Pouvons-nous faire revenir au pays nos émigrés et/ou faire rester ceux qui se sentent obligés de s’en aller ? Ce sujet doit être placé au cœur des politiques publiques de nos collectivités et de la stratégie de nos entreprises.
C’est la conviction du président du conseil exécutif de la Collectivité Territoriale de Martinique. Pour Serge Letchimy, l’État doit participer à la lutte contre la baisse démographique. Il attend la réponse du ministre des Outre-mer à sa proposition de signer un "Pacte démographique".
Les grandes lignes de ce pacte sont déjà contenues dans la Maison du retour et de la famille. Ce dispositif adopté en février dernier par l’Assemblée de Martinique contient plus de quarante mesures destinées à enrayer le déclin numérique de notre population.
La Maison du retour est une première réponse…

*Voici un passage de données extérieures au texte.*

Paper: PMC9540510
Source: Rummagene, which extracts columns of genes from supplementary tables. Genes are given as human symbols even where the study used another organism, and not in the table's order.

Column: Table_5.docx-0-RNA
Caption: experimental protocol refers to previously published literature (33). The primers used are listed in **Supplementary Table 5A**  Click here for additional data file
Genes (6): GLS, PDHA1, LIAS, PDHB, GAPDH, MTF1
Genes (31): AIM2 CASP1 CASP3 CASP4 CASP5 CASP6 CASP8 CASP9 ELANE GPX4 GSDMA GSDMB GSDMC GSDMD IL18 IL1B IL6 NLRC4 NLRP1 NLRP2 NLRP3 NLRP6 NLRP7 NOD1 NOD2 PLCG1 PRKACA PYCARD SCAF11 TIRAP TNF
Column: DataSheet9.xlsx-TCGA_CNV-id
Caption: Click here for additional data file

Genes (30): AIM2 CASP1 CASP3 CASP4 CASP5 CASP6 CASP8 CASP9 ELANE GPX4 GSDMA GSDMB GSDMC GSDMD IL18 IL1B IL6 NLRC4 NLRP1 NLRP2 NLRP3 NLRP6 NOD1 NOD2 PLCG1 PRKACA PYCARD SCAF11 TIRAP TNF
Column: DataSheet8.xlsx-Table_S1-TableS1_The_30_pyroptosis-associated_genes_used_for_classification
Caption: Click here for additional data file

Genes (356): A2M ABCC3 ACTB AEBP1 AGTRAP AIF1 ALOX5 ALOX5AP ANXA1 ANXA2 ANXA5 AP2S1 APOC1 APOC2 ARHGAP4 ARHGDIB ARPC1B ATRNL1 B2M BATF3 BCL2A1 BCL3 BGN BRI3 BST2 BUD31 C1QA C1QB C1QC C1R C1S C1orf162 C1orf54 C2 C3 C4A C4B C5AR1 CALHM6 CAPG CAPS CARD16 CASP1 CASP4 CAVIN1 CCL2 CCL3 CCL5 CCN1 CD14 CD163 CD248 CD37 CD44 CD52 CD53 CD58 CD63 CD68 CD74 CD99 CEBPD CFD CFI CHGA CHGB CHI3L1 CHI3L2 CIMAP1B CIMAP3 CLEC2B CLIC1 COL1A1 COL1A2 COL3A1 COL4A2 COL6A2 COPZ2 CP CPLX2 CPVL CTSC CTSL CXCR4 CYBA DEF6 DHRS3 DNALI1 DUSP23 EFEMP1 EFEMP2 EGR1 EHBP1L1 EMILIN1 EMILIN2 EMP1 EMP3 EVA1B EVA1C FABP5 FAH FAM163B FAM174C FAM181A FAM20A FAM20C FCER1G FCGBP FCGR1A FCGR2A FCGR2B FCGR2C FCGR3A FCGRT FERMT3 FLNA FN1 FPR1 FTH1 FTL FXYD5 G0S2 GADD45A GBP1 GBP2 GDF15 GGT5 GLMP GMFG GNG5 GPNMB GPSM3 GPX1 GSDMD GYPC H2AJ H4C3 HAMP HCLS1 HCST HEXB HLA-A HLA-B HLA-C HLA-DMA HLA-DMB HLA-DPA1 HLA-DPB1 HLA-DQB1 HLA-DRA HLA-DRB1 HLA-F HMOX1 HP HSPA6 HSPB1 HSPB6 HSPG2 ICAM1 IER3 IFI16 IFI30 IFI44 IFITM2 IFITM3 IGFBP2 IGFBP3 IGFBP4 IGFLR1 IL18 IL32 INA INAFM1 IRF7 ISG15 ISG20 ITGB2 ITGB4 JOSD2 JPH3 LAIR1 LAMB2 LAMTOR2 LAPTM5 LGALS1 LGALS3 LGALS9 LILRB4 LOXL1 LPAR6 LST1 LTF LUM LY86 LY96 LYZ MAN1C1 MAOB MAP3K6 MCUB MDK MGP MGST1 MICALL2 MICOS10 MILR1 MMP14 MMP9 MRC2 MS4A4A MS4A6A MSN MSR1 MT1E MT1M MT2A MUC1 MYL12A MYL9 MYT1L NCF1 NCF4 NDUFA3 NECTIN2 NKG7 NNMT NOP10 NPC2 NSG2 NUPR1 OCIAD2 OLFML3 PARVG PCOLCE PDLIM1 PDLIM4 PDPN PGAM2 PI3 PLA2G2A PLAAT4 PLAU PLAUR PLEKHA4 PLP2 PLSCR1 PLXND1 POSTN PPIB PRDX1 PRDX6 PSMB8 PSMB9 PSME2 PTPN6 PYCARD PYGL RAB13 RAB32 RAB34 RARRES2 RBP1 RCN3 RGS1 RGS10 RHOC RNASE2 RNASET2 ROMO1 RPL11 RPL28 RPS19 RPS28 RRAS S100A10 S100A11 S100A13 S100A3 S100A4 S100A6 S100A8 S100A9 SAA1 SAT1 SCIN SCRT1 SEC61G SERPINA1 SERPINA3 SERPINB6 SERPINE1 SERPING1 SERPINH1 SEZ6L SFRP4 SH3BGRL3 SHKBP1 SIPA1 SLC11A1 SLC15A3 SLC16A3 SLN SLPI SNRPD2 SOCS3 SOD2 SOD3 SPI1 SPOCD1 SPP1 SQOR SRGN SRPX2 STAB1 STEAP3 STXBP2 SVOP TAGLN TAGLN2 TCIRG1 TGFB1 TGFBI TIMP1 TMEM176A TMEM176B TMSB10 TMSB4X TMT1B TNC TNFAIP2 TNFRSF12A TNFRSF14 TNFRSF1A TNR TREM1 TREM2 TRIP6 TSPO TUBA1C TUBB6 TXNDC17 TYMP TYROBP UCP2 UNC93B1 UPP1 UQCC5 VAMP5 VAMP8 VASN VIM VMO1 VSIG4 WAS ZFP36 ZYX
Column: DataSheet8.xlsx-Table_S4-Table_S4_The_result_of_differential_expression_analysis_Cluster_2_vs_Cluster_1
Caption: Click here for additional data file

Genes (15): CASP3 CASP4 CASP5 CASP6 CASP8 ELANE GSDMA IL6 NLRP3 NOD1 NOD2 PLCG1 PRKACA PYCARD SCAF11
Column: DataSheet8.xlsx-Table_S7-Table_S7_15_identified_pyroptosis-related_signature_genes_in_prognostic_model; DataSheet8.xlsx-Table_S13-Table_S13_Results_of_drug_sensitivity_based_on_15_pyroptosis-related_prognostic_signature_genes
Caption: Click here for additional data file

Genes (287): ABCC3 ACTG2 ADAM12 ADAMTS14 ADAMTS7 ADAMTSL4 ADGRE2 AGBL2 AMER3 ANGPT2 ANPEP ANXA1 APOL4 AQP5 ARSJ ASPM ATP2B3 ATP8A2 B3GNT7 BATF BCL2A1 BUB1 BUB1B C5AR1 C6orf118 C6orf141 CA3 CA9 CACNA1B CACNG2 CACNG3 CALN1 CASP8 CBLN2 CCDC8 CCKBR CCNB2 CD163 CD248 CD36 CD3D CD3E CD48 CD93 CDC25C CDC6 CDCA8 CDH18 CELSR1 CENPA CENPF CENPK CEP55 CFAP144 CFI CHI3L1 CHRM1 CISH CKAP2L CKMT1A CLCF1 CLEC5A COL13A1 COL14A1 COL1A1 COL3A1 COL4A1 COL5A1 COL5A2 COL6A3 COL8A1 CP CPNE9 CSMD3 CST7 CSTA CTHRC1 CUX2 CXCL10 CXCL8 CYP27B1 CYTIP DACH2 DDIT4L DENND2D DEPDC1B DES DKK1 DLGAP5 DMRTA2 DPEP1 DRAXIN DYNLT5 ELF4 EMILIN2 EMX1 EN1 ENPEP EPHA10 ESM1 EXO1 F13A1 FAM111B FAM20A FBLIM1 FCGBP FCGR2B FCGR2C FMOD FOSL1 FPR3 FSTL5 G0S2 GABRA1 GABRA5 GABRB2 GABRG1 GABRG2 GAPT GAS2L3 GDF15 GJB2 GJB6 GPR65 GPX8 GRIN1 GTSE1 GZMA GZMH HAS2 HBQ1 HGF HJURP HK3 HMMR HOXA10 HOXA7 HOXB2 HOXB3 HOXB7 HOXD4 HOXD9 HRH3 HSPA6 HTRA3 IBSP IGF2BP2 IGF2BP3 IL13RA2 IL1R1 IL4I1 IQGAP2 IQGAP3 ITGA4 KCNC2 KCNE4 KCNJ3 KCNK4 KDELR3 KIAA0040 KIF20A KIF23 KIF2C KIF4A KRT7 KYNU LEFTY2 LIF LILRB3 LOX LOXL1 LOXL2 LRRN4CL LRTM2 LTF LUM LYZ MAL2 MAP3K7CL MBOAT1 MCUB MELK MFAP2 MMP11 MMP19 MMP9 MOXD1 MSMP MSR1 MYO1G MYO5B MYT1L NCAPG NCOR2 NDC80 NEK2 NEXN NGB NIBAN1 NNMT NUAK2 OASL OSM OSMR PDGFD PDPN PHLDA2 PI3 PLA2G2A PLAU PLBD1 PODNL1 POSTN PRF1 PRICKLE3 PRKCG PTPN7 PTPRT PTX3 RAB42 RARRES1 RGS16 RIMS1 RIPOR3 RNASE2 RRM2 RUNX1 RUNX3 S100A3 SAA1 SACK1D SCRT1 SDC1 SERPINA5 SERPINE1 SFRP4 SGO1 SHISAL1 SIGLEC7 SLAMF8 SLC1A6 SLC47A2 SLC6A7 SLN SMIM43 SNAI2 SNX20 SOCS1 SOCS3 SOHLH1 SP140L SPHKAP SPINK8 SPOCD1 SRPX2 SRRM4 SSTR1 ST14 STEAP1 STEAP3 SV2B SVOP SYCE1 SYNPR TAFA1 TBR1 TEAD3 TEAD4 TENT5A TES TESPA1 TGFB2 THBD THBS1 TIFA TMEM71 TMT1B TNFAIP6 TNFAIP8 TNFRSF12A TNNT2 TREM1 TRIM67 TTK UBD VAV3 WSCD2
Column: DataSheet8.xlsx-Table_S8-Table_S8_Differentially_expressed_genes_from_CGGA_based_on_risk_score
Caption: Click here for additional data file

L’objectif recherché est de rendre notre territoire plus attractif qu’il ne l’est. Ce qui suppose la mise à niveau économique, le renforcement de la sécurité publique ou encore l’amélioration du système de soins. En résumé, il faut créer un environnement suffisamment favorable pour que nos émigrés reviennent. Ou alors pour que les candidats au départ restent au pays ou y retournent rapidement pour y vivre et travailler.
Le gouvernement répondra-t-il à la demande d’inversion des flux démographiques ? Il est permis d’en douter. L’État a fortement contribué au désastre que nous assumons seuls. Nos émigrés seront-ils convaincus par la volonté politique affichée par la CTM ? Il est permis de s’interroger. De nombreuses questions posées par la création de cette Maison du retour et de la famille restent sans réponse, pour le moment.
Il manque d’une évaluation sur le nombre prévisionnel d’émigrés souhaitant revenir. Qui le voudra tant que le pays sera aussi déceptif ? Que deviendront leurs enfants et petits-enfants nés là-bas, et qui y ont leur vie ? Et revenir dans quelle famille, les parents ou les grands-parents étant décédés et les frères et sœurs étant là-bas aussi ?
…à une problématique complexe
Il convient de réfléchir aussi sur les emplois à occuper par les émigrés. Ils sont ouvriers et employés dans leur grande majorité. Quelles entreprises et quels services publics les attendent ? Quant aux plus jeunes, qui s’en vont en masse depuis une décennie, leurs diplômes sont mieux valorisés en France qu’aux Antilles. Et leurs salaires y sont supérieurs. Pour quel motif abandonneraient-ils une situation plus confortable que celle qu’ils pourraient trouver au pays ?
Une note positive, tout de même. Ceux qui reviennent avec une expérience de quelques années trouvent à s’employer plus facilement et sont mieux payés que ceux qui ne sont pas partis.
Une récente étude menée par l’INED (Institut national d’études démographiques) et l’Université de Strasbourg montre que les moins de 35 ans s’étant formés et/ou ayant travaillé en France réussissent mieux leur insertion professionnelle que leurs homologues restés sur place.
Mais pouvons-nous imaginer un destin collectif à partir de réussites individuelles ? Le débat reste entier.